(What this task involves):
Below are the records; copy exactly the stretch from the line containing "Subsystem: superpathway of" through the line containing "1. L-Glutamate:tRNA(Glu) ligase", both ends included, and nothing else.

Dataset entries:
- L-Isoleucine [extracellular] + Sodium [extracellular] + L-Valine [cytoplasm] → L-Isoleucine [cytoplasm] + Sodium [cytoplasm] + L-Valine [extracellular]. Y+LAT2 Utilized transport, encoded by 100760403.
- L-Homoserine [cytoplasm] + Sodium [extracellular] + L-Valine [extracellular] → L-Homoserine [extracellular] + Sodium [cytoplasm] + L-Valine [cytoplasm]. Y+LAT2 Utilized transport, encoded by 100760403.
- L-Homoserine [extracellular] + Sodium [extracellular] + L-Valine [cytoplasm] → L-Homoserine [cytoplasm] + Sodium [cytoplasm] + L-Valine [extracellular]. Y+LAT2 Utilized transport, encoded by 100760403.
- L-Isoleucine [cytoplasm] + Sodium [extracellular] + L-Valine [extracellular] → L-Isoleucine [extracellular] + Sodium [cytoplasm] + L-Valine [cytoplasm]. Y+LAT2 Utilized transport, encoded by 100760403.
- L-Lysine [extracellular] + L-Valine [cytoplasm] → L-Lysine [cytoplasm] + L-Valine [extracellular]. Amino Acid-Polyamine-Organocation (APC) TCDB:2.A.3.8.15, encoded by 100759612.
- L-Lysine [cytoplasm] + Sodium [extracellular] + L-Valine [extracellular] → L-Lysine [extracellular] + Sodium [cytoplasm] + L-Valine [cytoplasm]. Y+LAT2 Utilized transport, encoded by 100760403.
- L-Arginine [extracellular] + L-Valine [cytoplasm] → L-Arginine [cytoplasm] + L-Valine [extracellular]. Amino Acid-Polyamine-Organocation (APC) TCDB:2.A.3.8.15, encoded by 100759612.
- L-Arginine [cytoplasm] + Sodium [extracellular] + L-Valine [extracellular] → L-Arginine [extracellular] + Sodium [cytoplasm] + L-Valine [cytoplasm]. Y+LAT2 Utilized transport, encoded by 100760403.
- Ornithine [extracellular] + L-Valine [cytoplasm] → Ornithine [cytoplasm] + L-Valine [extracellular]. Amino Acid-Polyamine-Organocation (APC) TCDB:2.A.3.8.15, encoded by 100759612.
- Sodium [extracellular] + Ornithine [cytoplasm] + L-Valine [extracellular] → Sodium [cytoplasm] + Ornithine [extracellular] + L-Valine [cytoplasm]. Y+LAT2 Utilized transport, encoded by 100760403.
- L-Citrulline [extracellular] + L-Valine [cytoplasm] → L-Citrulline [cytoplasm] + L-Valine [extracellular]. Amino Acid-Polyamine-Organocation (APC) TCDB:2.A.3.8.15, encoded by 100759612.
- L-Citrulline [cytoplasm] + Sodium [extracellular] + L-Valine [extracellular] → L-Citrulline [extracellular] + Sodium [cytoplasm] + L-Valine [cytoplasm]. Y+LAT2 Utilized transport, encoded by 100760403.
- L-Alanine [cytoplasm] + L-Citrulline [extracellular] → L-Alanine [extracellular] + L-Citrulline [cytoplasm]. Amino Acid-Polyamine-Organocation (APC) TCDB:2.A.3.8.15, encoded by 100759612.
- L-Alanine [extracellular] + L-Cysteine [cytoplasm] + Sodium [extracellular] → L-Alanine [cytoplasm] + L-Cysteine [extracellular] + Sodium [cytoplasm]. L-alanine/L-cysteine Na-dependent exchange (Ala-L in), encoded by (100689351) or (100763902).
- L-Alanine [extracellular] + H+ [cytoplasm] + 2 Sodium [extracellular] ⇌ L-Alanine [cytoplasm] + H+ [extracellular] + 2 Sodium [cytoplasm]. Alanine transport (Na, H coupled), encoded by (100767098) or (100754504).
- L-Alanine [cytoplasm] + L-Cysteine [extracellular] + Sodium [extracellular] → L-Alanine [extracellular] + L-Cysteine [cytoplasm] + Sodium [cytoplasm]. L-alanine/L-cysteine Na-dependent exchange (Cys-L in), encoded by (100689351) or (100763902).
- L-Alanine [extracellular] + L-Glutamine [cytoplasm] + Sodium [extracellular] → L-Alanine [cytoplasm] + L-Glutamine [extracellular] + Sodium [cytoplasm]. L-alanine/L-glutamine Na-dependent exchange (Ala-L in), encoded by 100763902.

Subsystem: Transport, extracellular
Path2Models BMID000000140244: Vitamin B6 metabolism
Organism: Rhodobacter sphaeroides (strain KD131 / KCTC 12085)
21 reactions and 14 genes.
The model assigns no subsystems; reactions are grouped by the KEGG pathway of their KEGG reaction. Arrows are two-way because the pipeline did not curate directions.

- H2O + pyridoxamine 5'-phosphate(1-) + dioxygen ⇌ NH4(+) + pyridoxal 5'-phosphate + hydrogen peroxide in the intracellular. Pyridoxamine-5'-phosphate:oxygen oxidoreductase (deaminating) (EC 1.4.3.5), encoded by RSKD131_0671 or MetaCyc_GH1P_678_MONOMER.
- H2O + dioxygen + pyridoxaminium(1+) ⇌ NH4(+) + hydrogen peroxide + pyridoxal in the intracellular. Pyridoxamine:oxygen oxidoreductase (deaminating) (EC 1.4.3.5), encoded by RSKD131_0671.
- H(+) + 2-(acetamidomethylidene)succinate(2-) + 2 H2O ⇌ CO(2) + NH4(+) + 4-oxobutanoate + acetate in the intracellular. 2-(Acetamidomethylene)succinate amidohydrolase (deaminating, decarboxylating) (EC 3.5.1.29), no gene assigned.
- 2 H(+) + (2S)-2-amino-3-oxo-4-(phosphonatooxy)butanoate ⇌ 3-ammonio-2-oxopropyl phosphate(1-) + CO(2) in the intracellular. R07406 (EC 1.1.1.262), no gene assigned.
- H(+) + 2 H2O + pyridoxine 5'-phosphate(2-) + phosphate ⇌ 3-ammonio-2-oxopropyl phosphate(1-) + 1-deoxy-D-xylulose 5-phosphate(2-) in the intracellular. pyridoxine 5'-phosphate synthase (EC 2.6.99.2), encoded by RSKD131_3072 or MetaCyc_GH1P_3115_MONOMER.
- H(+) + 5-hydroxy-6-methylpyridine-3,4-dicarboxylate ⇌ CO(2) + 5-hydroxy-6-methylpyridine-3-carboxylate in the intracellular. 3-Hydroxy-2-methylpyridine-4,5-dicarboxylate 4-carboxy-lyase (EC 4.1.1.51), no gene assigned.
- 5-hydroxy-6-methylpyridine-3-carboxylate + dioxygen + NADPH ⇌ 2-(acetamidomethylidene)succinate(2-) + NADP(+) in the intracellular. 3-hydroxy-2-methylpyridine-5-carboxylate,NADPH:oxygen oxidoreductase (decyclizing) (EC 1.14.12.4), no gene assigned.
- H(+) + pyridoxal + NADPH ⇌ pyridoxine + NADP(+) in the intracellular. Pyridoxine:NADP+ 4-oxidoreductase (EC 1.1.1.65), encoded by RSKD131_0671.
- dioxygen + pyridoxine ⇌ hydrogen peroxide + pyridoxal in the intracellular. Pyridoxine:oxygen oxidoreductase (deaminating) (EC 1.1.3.12, 1.4.3.5), encoded by RSKD131_0671 or MetaCyc_GH1P_3520_MONOMER.
- H(+) + NADH(2-) + 4-pyridoxolactone ⇌ pyridoxal + NAD(+) in the intracellular. Pyridoxal:NAD+ 4-oxidoreductase (EC 1.1.1.107), encoded by MetaCyc_GH1P_3224_MONOMER.
- 2 H(+) + NADH(2-) + (2S)-2-amino-3-oxo-4-(phosphonatooxy)butanoate ⇌ 4-(phosphonooxy)-L-threonine + NAD(+) in the intracellular. NAD-dependent threonine 4-phosphate dehydrogenase (EC 1.1.1.262), encoded by RSKD131_1220 or RSKD131_3571.
- H(+) + NADH(2-) + (R)-3-hydroxy-2-oxo-4-(phosphonatoooxy)butanoate ⇌ 4-O-phosphonato-D-erythronate(3-) + NAD(+) in the intracellular. 4-phospho-D-erythronate:NAD+ 2-oxidoreductase (EC 1.1.1.290), encoded by MetaCyc_GH1P_2783_MONOMER.
- H2O + D-erythrose 4-phosphate(2-) + NAD(+) ⇌ 2 H(+) + NADH(2-) + 4-O-phosphonato-D-erythronate(3-) in the intracellular. D-erythrose 4-phosphate:NAD+ oxidoreductase (EC 1.2.1.72), encoded by MetaCyc_GH1P_1294_MONOMER.
- H2O + 4-(phosphonooxy)-L-threonine ⇌ 4-hydroxy-L-threonine + phosphate in the intracellular. O-Phospho-4-hydroxy-L-threonine phospho-lyase (adding water) (EC 4.2.3.1), encoded by RSKD131_0138.
- 2-oxoglutarate + 4-(phosphonooxy)-L-threonine ⇌ (R)-3-hydroxy-2-oxo-4-(phosphonatoooxy)butanoate + L-glutamate in the intracellular. O-Phospho-4-hydroxy-L-threonine:2-oxoglutarate aminotransferase (EC 2.6.1.52), encoded by RSKD131_2749 or MetaCyc_GH1P_2782_MONOMER.
- pyruvate + pyridoxaminium(1+) ⇌ pyridoxal + L-alanine zwitterion in the intracellular. Pyridoxamine:pyruvate aminotransferase (EC 2.6.1.30), no gene assigned.
- H(+) + pyridoxal 5'-phosphate + ADP ⇌ ATP + pyridoxal in the intracellular. ATP:pyridoxal 5'-phosphotransferase (EC 2.7.1.35), encoded by MetaCyc_GH1P_233_MONOMER.
- H(+) + pyridoxine 5'-phosphate(2-) + ADP ⇌ ATP + pyridoxine in the intracellular. ATP:pyridoxine 5'-phosphotransferase (EC 2.7.1.-, 2.7.1.35), encoded by MetaCyc_GH1P_233_MONOMER.
- dioxygen + pyridoxine 5'-phosphate(2-) ⇌ pyridoxal 5'-phosphate + hydrogen peroxide in the intracellular. Pyridoxine 5-phosphate:oxygen oxidoreductase (EC 1.4.3.5), encoded by RSKD131_0671 or MetaCyc_GH1P_678_MONOMER.
- H(+) + 4-pyridoxate ⇌ 4-pyridoxolactone + H2O in the intracellular. 4-Pyridoxolactone lactonohydrolase (EC 3.1.1.27), no gene assigned.
- H(+) + pyridoxamine 5'-phosphate(1-) + ADP ⇌ ATP + pyridoxaminium(1+) in the intracellular. ATP:pyridoxal 5'-phosphotransferase (EC 2.7.1.35), encoded by MetaCyc_GH1P_233_MONOMER.
1118059.3 (emmamglass/ProbioticsAndWomensHealth): Glycerolipid metabolism
Organism: Kallipyga massiliensis ph2
5 reactions and 6 genes.
The model file names no subsystems; reactions are grouped by the subsystem or pathway that their identifiers have in BiGG, VMH, KEGG or MetaCyc.

- 2,3-Di-O-acyl-1-O-(6-O-alpha-D-galactosyl-beta-D-galactosyl)-D- glycerol + H2O <=> MGDG + alpha-D-Galactose in the cytosol. Digalactosyl-diacylglycerol galactohydrolase (EC 3.2.1.22), encoded by scc:Spico_0769.
- 1,2-Diacyl-sn-glycerol + UDP-glucose <=> Glcbeta1->3acyl2Gro + UDP in the cytosol. UDPglucose:1,2-diacylglycerol 3-D-glucosyltransferase (EC 2.4.1.157, 2.4.1.336), encoded by pdo:PSDT_1127.
- Glyceride + H2O <=> Carboxylic acid + H+ + Glycerol in the cytosol. Monoacylglycerol Acylhydrolase (EC 3.1.1.23, 3.1.1.79), encoded by alm:AO498_13505.
- ATP + Glycerol <=> ADP + H+ + Glycerol-3-phosphate in the cytosol. ATP:glycerol 3-phosphotransferase (EC 2.7.1.30), encoded by bpro:PMF13cell1_04442.
- ATP + 1,2-Diacyl-sn-glycerol <=> ADP + H+ + 1,2-diacyl-sn-glycerol 3-phosphate in the cytosol. ATP:1,2-diacylglycerol 3-phosphotransferase (EC 2.7.1.107), encoded by carc:NY10_754 or blab:EYS05_10820.
One subsystem of Methanobrevibacter_SEED_model (itsamit/Type-2-diabetes), a genome-scale metabolic model of an organism or community that the file does not name: 3 reactions and 1 gene.
The model file names no subsystems; reactions are grouped by the subsystem or pathway that their identifiers have in BiGG, VMH, KEGG or MetaCyc.

1. GTP 7,8-8,9-dihydrolase, EC 3.5.4.16
   H2O + GTP => Formate + H+ + 7,8-Dihydroneopterin 3'-triphosphate  (cytosol_0)
   Genes: fig|6666666.858544.peg.876

2. 1,4-dihydroxy-2-naphthoate octaprenyltransferase, EC 2.5.1.74
   1-4-Dihydroxy-2-naphthoate + Farnesylfarnesylgeraniol => CO2 + 2-Demethylmenaquinol 8 + PPi  (cytosol_0)
   Genes: unknown gene

3. S-adenosylmethione:2-demthylmenaquinole methyltransferase (menaquinone 8), EC 2.1.1.163
   2-Demethylmenaquinol 8 + S-Adenosyl-L-methionine => H+ + Menaquinol 8 + S-Adenosyl-homocysteine  (cytosol_0)
   Genes: unknown gene

Subsystem: superpathway of chorismate metabolism
KBase model GCF_001936235.1: Porphyrin and chlorophyll metabolism
Organism: Lactobacillus jensenii
18 reactions and 2 genes.
The model file names no subsystems; reactions are grouped by the subsystem or pathway that their identifiers have in BiGG, VMH, KEGG or MetaCyc.

1. L-Glutamate:tRNA(Glu) ligase (AMP-forming), EC 6.1.1.17, 6.1.1.24
   ATP + L-Glutamate + tRNA-Glu → PPi + AMP + H+ + L-Glutamyl-tRNA-Glu  (cytosol)
   Genes: gltX
   KEGG R05578

2. Fe(II):oxygen oxidoreductase, EC 1.16.3.1
   O2 + 4 H+ + 4 Fe2+ ⇌ 2 H2O + 4 fe3  (cytosol)
   Genes: BUE77_RS04685
   KEGG R00078

3. Nicotinate-nucleotide:dimethylbenzimidazole phospho-D-ribosyltransferase, EC 2.4.2.21
   Nicotinate ribonucleotide + Dimethylbenzimidazole → H+ + Niacin + alpha-Ribazole 5'-phosphate  (cytosol)
   KEGG R04148

4. alpha-ribazole 5-phosphate phosphatase, EC 3.1.3.73
   H2O + alpha-Ribazole 5'-phosphate → Phosphate + alpha-Ribazole  (cytosol)
   KEGG R04594

5. Adenosylcobalamin 5'-phosphate synthase, EC 2.7.8.26
   alpha-Ribazole + Adenosylcobinamide-GDP → H+ + GMP + Calomide  (cytosol)
   KEGG R05223

6. ATP:cobinamide Cobeta-adenosyltransferase, EC 2.5.1.17
   ATP + H+ + Cobinamide → Triphosphate + Adenosyl cobinamide  (cytosol)
   KEGG R07268

7. Adenosyl cobinamide kinase, EC 2.7.1.156
   ATP + Adenosyl cobinamide → ADP + H+ + Adenosyl cobinamide phosphate  (cytosol)
   KEGG R05221

8. Adenosyl cobinamide phosphate guanyltransferase, EC 2.7.7.62
   GTP + Adenosyl cobinamide phosphate → PPi + H+ + Adenosylcobinamide-GDP  (cytosol)
   KEGG R05222

9. 5-aminolevulinate hydro-lyase (adding 5-aminolevulinate and cyclizing; porphobilinogen-forming), EC 4.2.1.24
   2 5-Aminolevulinate → 2 H2O + H+ + Porphobilinogen  (cytosol)
   KEGG R00036

10. porphobilinogen:(4-[2-carboxyethyl]-3-[carboxymethyl]pyrrol-2-yl)methyltransferase (hydrolysing), EC 2.5.1.61, 4.3.1.8
   H2O + 4 Porphobilinogen → 4 NH3 + Hydroxymethylbilane  (cytosol)
   KEGG R00084

11. Hydroxymethylbilane hydro-lyase(cyclizing), EC 4.2.1.75
   Hydroxymethylbilane → H2O + UroporphyrinogenIII  (cytosol)
   KEGG R03165

12. Uroporphyrinogen-III carboxy-lyase, EC 4.1.1.37
   4 H+ + UroporphyrinogenIII → 4 CO2 + CoproporphyrinogenIII  (cytosol)
   KEGG R03197

13. Coproporphyrinogen:oxygen oxidoreductase(decarboxylating), EC 1.3.3.3
   O2 + 2 H+ + CoproporphyrinogenIII → 2 H2O + 2 CO2 + ProtoporphyrinogenIX  (cytosol)
   KEGG R03220

14. Protoporphyrinogen-IX:oxygen oxidoreductase, EC 1.3.3.4
   3 O2 + 2 ProtoporphyrinogenIX → 6 H2O + 2 Protoporphyrin  (cytosol)
   KEGG R03222

15. protoheme ferro-lyase (protoporphyrin-forming), EC 4.99.1.1
   Protoporphyrin + Fe2+ → Heme + 2 H+  (cytosol)
   KEGG R00310

16. S-Adenosyl-L-methionine:uroporphyrin-III C-methyltransferase, EC 2.1.1.107
   2 S-Adenosyl-L-methionine + UroporphyrinogenIII → 2 S-Adenosyl-homocysteine + H+ + Precorrin 2  (cytosol)
   KEGG R03194

17. S-Adenosyl-L-methionine:uroporphyrin-III C-methyltransferase, EC 1.3.1.76
   NAD + Precorrin 2 → NADH + 2 H+ + Sirohydrochlorin  (cytosol)
   KEGG R03947

18. S-Adenosyl-L-methionine:uroporphyrin-III C-methyltransferase, EC 4.99.1.4
   Sirohydrochlorin + Fe2+ → 2 H+ + Siroheme  (cytosol)
   KEGG R02864

Genes: gltX, BUE77_RS04685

(Answer for the task):
Subsystem: superpathway of chorismate metabolism
KBase model GCF_001936235.1: Porphyrin and chlorophyll metabolism
Organism: Lactobacillus jensenii
18 reactions and 2 genes.
The model file names no subsystems; reactions are grouped by the subsystem or pathway that their identifiers have in BiGG, VMH, KEGG or MetaCyc.

1. L-Glutamate:tRNA(Glu) ligase (AMP-forming), EC 6.1.1.17, 6.1.1.24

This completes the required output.